Unlike some romance subgenres, sports romance can easily expand beyond the couple. You can build a whole show around a team, a city, a friend group, or a league. While romance is the heart of the story, the world gives it legs.

That is why this wave feels so good, it’s not about which book was popular, but it's a whole genre shift that Hollywood was begging for.


The Series I Need On My Screen Next: Chelsea Curto’s D.C. Stars

Now that sports romance is clearly having its screen moment, I need to say this as loud as I possible can… Chelsea Curto’s D.C. Stars series belongs on TV.

The books have everything an adaptation needs! It has hockey, found family, multiple couples, emotional growth, friendship dynamics, and that cozy/chaotic sports romance feeling that makes readers want to move into the fictional universe immediately. A TV adaptation would work so well because the series already feels episodic in the best way. Each book has its own couple and trope, but the larger team world ties everything together. This gives a show the perfect structure with one season per couple, and the rest of the team slowly becoming family.

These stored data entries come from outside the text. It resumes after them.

L-arginine biosynthesis in Natranaerovirga pectinivora

Class: Amino-acid biosynthesis. Proteins placed by automatic annotation (unreviewed entries).

Sub-pathway: N(2)-acetyl-L-ornithine from L-glutamate
Step 1 of 4: amino-acid N-acetyltransferase (EC 2.3.1.1); glutamate N-acetyltransferase (EC 2.3.1.35). Genes: argJ (EDC18_102366, A0A4R3MSD6)
  L-glutamate + acetyl-CoA = N-acetyl-L-glutamate + CoA + H(+) [RHEA:24292]
  N(2)-acetyl-L-ornithine + L-glutamate = N-acetyl-L-glutamate + L-ornithine [RHEA:15349]
Step 2 of 4: acetylglutamate kinase (EC 2.7.2.8). Genes: argB (EDC18_102367, A0A4R3MMY6)
  N-acetyl-L-glutamate + ATP = N-acetyl-L-glutamyl 5-phosphate + ADP [RHEA:14629]
Step 3 of 4: N-acetyl-gamma-glutamyl-phosphate reductase (EC 1.2.1.38). Genes: argC (EDC18_102291, A0A4R3MT96), argC (EDC18_102365, A0A4V2V0J7)
  N-acetyl-L-glutamate 5-semialdehyde + phosphate + NADP(+) = N-acetyl-L-glutamyl 5-phosphate + NADPH + H(+) [RHEA:21588]
Step 4 of 4: acetylornithine transaminase (EC 2.6.1.11). Genes: argD (EDC18_102368, A0A4R3MP54)
  N(2)-acetyl-L-ornithine + 2-oxoglutarate = N-acetyl-L-glutamate 5-semialdehyde + L-glutamate [RHEA:18049]

Sub-pathway: carbamoyl phosphate from bicarbonate
Step 1 of 1: carbamoyl-phosphate synthase (glutamine-hydrolyzing) (EC 6.3.5.5). Genes: carA (EDC18_106145, A0A4R3MMS9), carA (EDC18_102369, A0A4R3MPY9)
  hydrogencarbonate + L-glutamine + 2 ATP + H2O = carbamoyl phosphate + L-glutamate + 2 ADP + phosphate + 2 H(+) [RHEA:18633]
  L-glutamine + H2O = L-glutamate + NH4(+) [RHEA:15889]
Step 1 of 1: carbamoyl-phosphate synthase (glutamine-hydrolyzing) (EC 6.3.5.5); carbamoyl-phosphate synthase (ammonia) (EC 6.3.4.16). Genes: carB (EDC18_102370, A0A4R3MP94), carB (EDC18_106146, A0A4V2V073)
  hydrogencarbonate + L-glutamine + 2 ATP + H2O = carbamoyl phosphate + L-glutamate + 2 ADP + phosphate + 2 H(+) [RHEA:18633]
  hydrogencarbonate + NH4(+) + 2 ATP = carbamoyl phosphate + 2 ADP + phosphate + 2 H(+) [RHEA:18029]

Sub-pathway: L-arginine from L-ornithine and carbamoyl phosphate
Step 2 of 3: argininosuccinate synthase (EC 6.3.4.5). Genes: argG (EDC18_102364, A0A4R3MQZ8)
  L-citrulline + L-aspartate + ATP = 2-(N(omega)-L-arginino)succinate + AMP + diphosphate + H(+) [RHEA:10932]
Step 3 of 3: argininosuccinate lyase (EC 4.3.2.1). Genes: argH (EDC18_102363, A0A4R3MMY4)
  2-(N(omega)-L-arginino)succinate = fumarate + L-arginine [RHEA:24020]

Not placed at a step:
Other members. Genes: argR (EDC18_101225, A0A4V2V0M0)
Zpz_sc02146.1.g00050.1.am.mkhc Zpz_sc02146.1.g00090.1.am.mkhc Zpz_sc02147.1.g00010.1.sm.mk Zpz_sc02147.1.g00020.1.sm.mk Zpz_sc02147.1.g00030.1.am.mk Zpz_sc02147.1.g00040.1.am.mk Zpz_sc02148.1.g00050.1.sm.mk Zpz_sc02148.1.g00060.1.am.mk Zpz_sc02148.1.g00070.1.sm.mkhc Zpz_sc02148.1.g00150.1.sm.mk Zpz_sc02148.1.g00180.1.sm.mk Zpz_sc02150.1.g00020.1.sm.mkhc Zpz_sc02153.1.g00020.1.sm.mk Zpz_sc02153.1.g00030.1.am.mk Zpz_sc02153.1.g00040.1.am.mk Zpz_sc02153.1.g00050.1.am.mk Zpz_sc02153.1.g00140.1.sm.mkhc Zpz_sc02153.1.g00150.1.am.mk Zpz_sc02154.1.g00010.1.sm.mkhc Zpz_sc02155.1.g00020.1.sm.mkhc Zpz_sc02155.1.g00060.1.sm.mk Zpz_sc02155.1.g00080.1.sm.mkhc Zpz_sc02155.1.g00150.1.sm.mkhc Zpz_sc02155.1.g00160.1.sm.mk Zpz_sc02156.1.g00010.1.sm.mkhc
Zpz_sc02156.1.g00040.1.am.mk Zpz_sc02156.1.g00070.1.am.mk Zpz_sc02156.1.g00080.1.am.mk Zpz_sc02156.1.g00100.1.am.mk Zpz_sc02156.1.g00140.1.sm.mk Zpz_sc02156.1.g00150.1.sm.mkhc Zpz_sc02157.1.g00030.1.sm.mk Zpz_sc02157.1.g00040.1.sm.mkhc Zpz_sc02157.1.g00100.1.am.mkhc Zpz_sc02158.1.g00060.1.sm.mk Zpz_sc02159.1.g00040.1.sm.mkhc Zpz_sc02159.1.g00050.1.sm.mkhc Zpz_sc02159.1.g00110.1.sm.mk Zpz_sc02159.1.g00140.1.am.mk Zpz_sc02159.1.g00150.1.am.mkhc Zpz_sc02160.1.g00040.1.am.mk Zpz_sc02160.1.g00080.1.am.mkhc Zpz_sc02161.1.g00020.1.am.mk Zpz_sc02162.1.g00040.1.sm.mkhc Zpz_sc02162.1.g00050.1.sm.mkhc Zpz_sc02162.1.g00060.1.sm.mk Zpz_sc02162.1.g00100.1.am.mk Zpz_sc02164.1.g00050.1.sm.mkhc Zpz_sc02166.1.g00020.1.am.mk Zpz_sc02166.1.g00060.1.sm.mk
Zpz_sc02166.1.g00070.1.sm.mk Zpz_sc02167.1.g00010.1.am.mk Zpz_sc02167.1.g00070.1.am.mk Zpz_sc02167.1.g00110.1.am.mk Zpz_sc02168.1.g00030.1.am.mk Zpz_sc02168.1.g00080.1.sm.mk Zpz_sc02168.1.g00090.1.sm.mkhc Zpz_sc02171.1.g00070.1.sm.mk Zpz_sc02171.1.g00080.1.sm.mk Zpz_sc02171.1.g00090.1.sm.mk Zpz_sc02173.1.g00070.1.am.mk Zpz_sc02173.1.g00120.1.sm.mk Zpz_sc02174.1.g00120.1.sm.mk Zpz_sc02179.1.g00020.1.sm.mkhc Zpz_sc02179.1.g00040.1.sm.mkhc Zpz_sc02180.1.g00060.1.sm.mk Zpz_sc02181.1.g00010.1.sm.mk Zpz_sc02181.1.g00070.1.am.mk Zpz_sc02181.1.g00100.1.sm.mkhc Zpz_sc02181.1.g00140.1.sm.mkhc Zpz_sc02182.1.g00010.1.sm.mkhc Zpz_sc02182.1.g00090.1.sm.mkhc Zpz_sc02182.1.g00100.1.sm.mkhc Zpz_sc02183.1.g00060.1.am.mk Zpz_sc02183.1.g00110.1.am.mk
Zpz_sc02185.1.g00040.1.sm.mkhc Zpz_sc02185.1.g00050.1.sm.mkhc Zpz_sc02185.1.g00060.1.sm.mk Zpz_sc02185.1.g00080.1.sm.mkhc Zpz_sc02185.1.g00100.1.sm.mkhc Zpz_sc02186.1.g00030.1.sm.mk Zpz_sc02186.1.g00040.1.sm.mkhc Zpz_sc02187.1.g00010.1.am.mk Zpz_sc02187.1.g00030.1.am.mk Zpz_sc02188.1.g00050.1.sm.mkhc Zpz_sc02189.1.g00040.1.sm.mkhc Zpz_sc02189.1.g00070.1.sm.mkhc Zpz_sc02189.1.g00090.1.am.mk Zpz_sc02190.1.g00050.1.sm.mkhc Zpz_sc02190.1.g00100.1.sm.mk Zpz_sc02190.1.g00110.1.sm.mkhc Zpz_sc02190.1.g00120.1.sm.mkhc Zpz_sc02190.1.g00130.1.sm.mkhc Zpz_sc02191.1.g00020.1.sm.mkhc Zpz_sc02191.1.g00120.1.am.mkhc Zpz_sc02191.1.g00140.1.am.mk Zpz_sc02192.1.g00010.1.sm.mkhc Zpz_sc02193.1.g00010.1.am.mk Zpz_sc02193.1.g00070.1.sm.mkhc Zpz_sc02193.1.g00080.1.am.mk
Zpz_sc02195.1.g00120.1.am.mk Zpz_sc02195.1.g00140.1.am.mk Zpz_sc02197.1.g00010.1.am.mk Zpz_sc02197.1.g00080.1.sm.mk Zpz_sc02197.1.g00100.1.sm.mk Zpz_sc02198.1.g00050.1.am.mk Zpz_sc02198.1.g00070.1.am.mk Zpz_sc02200.1.g00030.1.am.mk Zpz_sc02200.1.g00040.1.am.mk Zpz_sc02201.1.g00020.1.sm.mk Zpz_sc02201.1.g00050.1.sm.mk Zpz_sc02201.1.g00070.1.am.mkhc Zpz_sc02202.1.g00010.1.am.mk Zpz_sc02202.1.g00040.1.sm.mkhc Zpz_sc02204.1.g00040.1.am.mk Zpz_sc02204.1.g00050.1.sm.mkhc Zpz_sc02204.1.g00110.1.sm.mkhc Zpz_sc02204.1.g00120.1.sm.mkhc Zpz_sc02206.1.g00020.1.sm.mk Zpz_sc02206.1.g00070.1.sm.mkhc Zpz_sc02206.1.g00080.1.am.mk Zpz_sc02206.1.g00100.1.am.mkhc Zpz_sc02206.1.g00110.1.am.mk Zpz_sc02206.1.g00120.1.sm.mk Zpz_sc02207.1.g00040.1.sm.mkhc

What I Want From the Next Wave

If sports romance is going to keep coming to screen, I do not just want studios to buy the titles, I want them to really understand why readers love them. We do not just want a hot athlete and a love interest, we want more. We want the team dynamics, the rivalries, the inside jokes, the rituals, the weird little superstitions, the post-game exhaustion, the “he looked for her in the crowd” moments. We want to see the public pressure and the private softness. We’re dying for the friendships that make the romance feel bigger.

With Off Campus, Heated Rivalry, Gods of the Game, Cleat Cute, Windy City, The Favorites, Fake Skating, and Boys of Tommen all part of the conversation, it is clear that sports romance is not just trending, it is becoming a screen genre. The girls have been reading these books for years, and Hollywood is just finally catching up.